15 novembre 2019
Aggiornato 01:00
L'isola caraibica ha dichiarato il default

Peggio della Grecia, il Puerto Rico. Lo sapevate?

La storia dell’ isola caraibica è paragonabile all’iter che ha portato all’esplosione della crisi greca. Ecco perché

ROMA – Peggio della Grecia il Puerto Rico. Ma nessuno, o quasi, lo sa. Il 28 giugno il governo dell’isola caraibica ha dichiarato il default, dopo aver diffuso un rapporto della Banca Mondiale che preannunciava la bancarotta del suo territorio. Un debito di 72 miliardi di dollari che non sarà ripagato. Ma la notizia non ha generato panico né terrore, perché la crisi greca è una raffinatissima arma di distrazione di massa.

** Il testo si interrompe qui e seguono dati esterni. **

Further reactions
L-Threonine => 2-Oxobutanoate. L-Threonine <=> 2-Oxobutanoate + Ammonia (R00996, EC 4.3.1.19). Catalysed by threonine dehydratase: FA592_00440.
O-Phospho-L-homoserine => L-Threonine. O-Phospho-L-homoserine + H2O <=> L-Threonine + Orthophosphate (R01466, EC 4.2.3.1). Catalysed by threonine synthase: FA592_01085.
D-Fructose 1,6-bisphosphate <=> D-Glyceraldehyde 3-phosphate. D-Fructose 1,6-bisphosphate <=> Glycerone phosphate + D-Glyceraldehyde 3-phosphate (R01068, EC 4.1.2.13). Catalysed by fructose-bisphosphate aldolase, class II: fbaA (FA592_01020).
(R)-2-Methylmalate => 2-Methylmaleate. (R)-2-Methylmalate <=> 2-Methylmaleate + H2O (R03896, EC 4.2.1.35). Catalysed by 3-isopropylmalate/(R)-2-methylmalate dehydratase large subunit: leuC (FA592_06970).
2-Methylmaleate => D-erythro-3-Methylmalate. 2-Methylmaleate + H2O <=> D-erythro-3-Methylmalate (R03898, EC 4.2.1.35). Catalysed by 3-isopropylmalate/(R)-2-methylmalate dehydratase large subunit: leuC.
D-erythro-3-Methylmalate => 2-Oxobutanoate. 2-Oxobutanoate + CO2 + NADH + H+ <=> D-erythro-3-Methylmalate + NAD+ (R00994, EC 1.1.1.85). Catalysed by 3-isopropylmalate dehydrogenase: leuB (FA592_01970).
Chorismate <=> Prephenate (R01715, EC 5.4.99.5). Catalysed by chorismate mutase / prephenate dehydratase: pheA (FA592_08320).
Prephenate => Phenylpyruvate. Prephenate <=> Phenylpyruvate + H2O + CO2 (R01373, EC 4.2.1.51). Catalysed by chorismate mutase / prephenate dehydratase: pheA.
Phenylpyruvate => L-Phenylalanine. L-Phenylalanine + 2-Oxoglutarate <=> Phenylpyruvate + L-Glutamate (R00694, EC 2.6.1.1, 2.6.1.9). Catalysed by aspartate aminotransferase: FA592_00620; histidinol-phosphate aminotransferase: FA592_08325.
3-(4-Hydroxyphenyl)pyruvate => L-Tyrosine. L-Tyrosine + 2-Oxoglutarate <=> 3-(4-Hydroxyphenyl)pyruvate + L-Glutamate (R00734, EC 2.6.1.1, 2.6.1.9). Catalysed by aspartate aminotransferase: FA592_00620; histidinol-phosphate aminotransferase: FA592_08325.
L-Arogenate => L-Phenylalanine. L-Arogenate <=> L-Phenylalanine + H2O + CO2 (R00691, EC 4.2.1.51). Catalysed by chorismate mutase / prephenate dehydratase: pheA.
D-Ribose 5-phosphate => 5-Phospho-alpha-D-ribose 1-diphosphate. ATP + D-Ribose 5-phosphate <=> AMP + 5-Phospho-alpha-D-ribose 1-diphosphate (R01049, EC 2.7.6.1). Catalysed by ribose-phosphate pyrophosphokinase: FA592_08880.
5-(5-Phospho-D-ribosylaminoformimino)-1-(5-phosphoribosyl)-imidazole-4-carboxamide <=> N-(5'-Phospho-D-1'-ribulosylformimino)-5-amino-1-(5''-phospho-D-ribosyl)-4-imidazolecarboxamide (R04640, EC 5.3.1.16). Catalysed by phosphoribosylformimino-5-aminoimidazole carboxamide ribotide isomerase: hisA (FA592_03725).
N-(5'-Phospho-D-1'-ribulosylformimino)-5-amino-1-(5''-phospho-D-ribosyl)-4-imidazolecarboxamide => D-erythro-1-(Imidazol-4-yl)glycerol 3-phosphate. N-(5'-Phospho-D-1'-ribulosylformimino)-5-amino-1-(5''-phospho-D-ribosyl)-4-imidazolecarboxamide + L-Glutamine <=> D-erythro-1-(Imidazol-4-yl)glycerol 3-phosphate + 1-(5'-Phosphoribosyl)-5-amino-4-imidazolecarboxamide + L-Glutamate (R04558, EC 4.3.2.10). Catalysed by imidazole glycerol-phosphate synthase subunit HisF: hisF (FA592_07535); imidazole glycerol-phosphate synthase subunit HisH: hisH (FA592_03730).
D-erythro-1-(Imidazol-4-yl)glycerol 3-phosphate => 3-(Imidazol-4-yl)-2-oxopropyl phosphate. D-erythro-1-(Imidazol-4-yl)glycerol 3-phosphate <=> 3-(Imidazol-4-yl)-2-oxopropyl phosphate + H2O (R03457, EC 4.2.1.19). Catalysed by imidazoleglycerol-phosphate dehydratase: hisB (FA592_11015).
3-(Imidazol-4-yl)-2-oxopropyl phosphate => L-Histidinol phosphate. L-Histidinol phosphate + 2-Oxoglutarate <=> 3-(Imidazol-4-yl)-2-oxopropyl phosphate + L-Glutamate (R03243, EC 2.6.1.9). Catalysed by histidinol-phosphate aminotransferase: FA592_08325.
Pyruvate => Oxaloacetate. ATP + Pyruvate + HCO3- <=> ADP + Orthophosphate + Oxaloacetate (R00344, EC 6.4.1.1). Catalysed by pyruvate carboxylase subunit A: FA592_04235; pyruvate carboxylase subunit B: FA592_10660.
3-Methyl-2-oxobutanoic acid => alpha-Isopropylmalate. alpha-Isopropylmalate + CoA <=> Acetyl-CoA + 3-Methyl-2-oxobutanoic acid + H2O (R01213, EC 2.3.3.13). Catalysed by 2-isopropylmalate synthase: FA592_03695, FA592_11480.
alpha-Isopropylmalate => (2R,3S)-3-Isopropylmalate. (2R,3S)-3-Isopropylmalate <=> alpha-Isopropylmalate (R10170, EC 4.2.1.33). Catalysed by 3-isopropylmalate/(R)-2-methylmalate dehydratase large subunit: leuC.
(2R,3S)-3-Isopropylmalate => 4-Methyl-2-oxopentanoate. (2R,3S)-3-Isopropylmalate + NAD+ <=> 4-Methyl-2-oxopentanoate + CO2 + NADH + H+ (R10052, EC 1.1.1.85). Catalysed by 3-isopropylmalate dehydrogenase: leuB.
L-Aspartate <=> Oxaloacetate. L-Aspartate + 2-Oxoglutarate <=> Oxaloacetate + L-Glutamate (R00355, EC 2.6.1.1). Catalysed by aspartate aminotransferase: FA592_00620.
L-Glutamate => L-Glutamine. ATP + L-Glutamate + Ammonia <=> ADP + Orthophosphate + L-Glutamine (R00253, EC 6.3.1.2). Catalysed by glutamine synthetase: glnA (FA592_02745).
L-Glutamine => L-Glutamate. 2 L-Glutamate + NADP+ <=> L-Glutamine + 2-Oxoglutarate + NADPH + H+ (R00114, EC 1.4.1.13). Catalysed by glutamate synthase (NADPH) large chain: gltB (FA592_10240).
Glycine <=> L-Serine. 5,10-Methylenetetrahydrofolate + Glycine + H2O <=> Tetrahydrofolate + L-Serine (R00945, EC 2.1.2.1). Catalysed by glycine hydroxymethyltransferase: FA592_10510, FA592_11710.
L-Serine => Pyruvate. L-Serine <=> Pyruvate + Ammonia (R00220, EC 4.3.1.17, 4.3.1.19). Catalysed by L-serine dehydratase: FA592_12025; threonine dehydratase: FA592_00440.
(S)-1-Pyrroline-5-carboxylate => L-Proline. L-Proline + NAD+ <=> (S)-1-Pyrroline-5-carboxylate + NADH + H+ (R01248, EC 1.5.1.2). Catalysed by pyrroline-5-carboxylate reductase: proC.
O-Phospho-L-serine => L-Cysteine. O-Phospho-L-serine + Hydrogen sulfide <=> L-Cysteine + Orthophosphate (R07274, EC 2.5.1.47). Catalysed by cysteine synthase: cysK.
L-Histidinol => L-Histidine. L-Histidinol + 2 NAD+ + H2O <=> L-Histidine + 2 NADH + 2 H+ (R01158, EC 1.1.1.23). Catalysed by histidinol dehydrogenase: hisD (FA592_01010).
L-Leucine <=> 4-Methyl-2-oxopentanoate. L-Leucine + 2-Oxoglutarate <=> 4-Methyl-2-oxopentanoate + L-Glutamate (R01090, EC 2.6.1.42). Catalysed by branched-chain amino acid aminotransferase: FA592_08155.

La bancarotta di Puerto Rico
Tutti gli occhi sono puntati su Atene. O, al massimo, prendono in considerazione quello che sta accadendo in quel di Pechino, con le borse asiatiche colate a picco che minacciano di contagiare la finanza internazionale con il virus di una nuova crisi globale. Invece, anche nel mar dei Caraibi, è accaduto qualcosa di molto interessante. Il Puerto Rico ha dichiarato il default, e non poteva scegliere momento migliore. Adesso che l’attenzione è dirottata altrove, i problemi contabili del governatore Alejandro Garcia Padilla vengono considerati marginali nel panorama dell’economia internazionale – scosso da ben altre turbolenze -, e perciò ridimensionati. Ma quanto è accaduto a Puerto Rico deve far riflettere sul fatto che la Grecia non sia l’unico paese al mondo alle prese con un debito eccessivo e non ripagabile.

Come la Grecia
La storia dell’ isola caraibica è paragonabile all’iter che ha portato all’esplosione della crisi greca. Vediamo perché. Fino al 2005 l’economia locale si avvantaggiava della nutrita presenza dei militari statunitensi e delle agevolazioni fiscali che attiravano investimenti americani. Quando, però -  esattamente quindici anni fa -, queste agevolazioni vennero abolite, la produzione locale si ridusse di oltre il 10%. Tuttavia, il denaro proveniente dagli Stati Uniti ha continuato ad affluire sull’isola attratto da titoli finanziari particolarmente vantaggiosi. Questo afflusso di liquidità ha permesso al governo di tenere in piedi un apparato previdenziale generoso tanto quanto costoso, e di spesare un’amministrazione locale inefficiente e corrotta. Una storia che ricorda molto da vicino quella greca.

Cosa farà Washington?
Anche all’ombra del Partenone, infatti, la governance ateniese ha condotto – nello stesso periodo - uno stile di vita ben al di sopra delle sue possibilità, utilizzando la liquidità in eccesso proveniente dalla Germania. Come abbiamo spiegato nel precedente articolo sull’argomento, i tedeschi hanno dirottato i loro soldi su Atene, per mettere a disposizione dei greci il denaro sufficiente affinché questi acquistassero con i loro prestiti i beni tedeschi, sostenendo così l’ipertrofica crescita dell’export teutonico. Nel caso di Puerto Rico, però, la situazione forse è anche peggiore perché il FMI non può intervenire in soccorso del paese: non è infatti uno Stato sovrano. Potrebbe intervenire Washington, dato che l’isola fa parte del suo territorio, ma sembra abbia già chiaramente negato qualsiasi forma di intervento per salvare Puerto Rico dalla bancarotta. Per sapere come andrà a finire bisognerà attendere ancora qualche giorno, ma nel frattempo vale la pena sottolineare che anche l’America deve fare i conti con un default in casa propria. Proprio come l’Europa.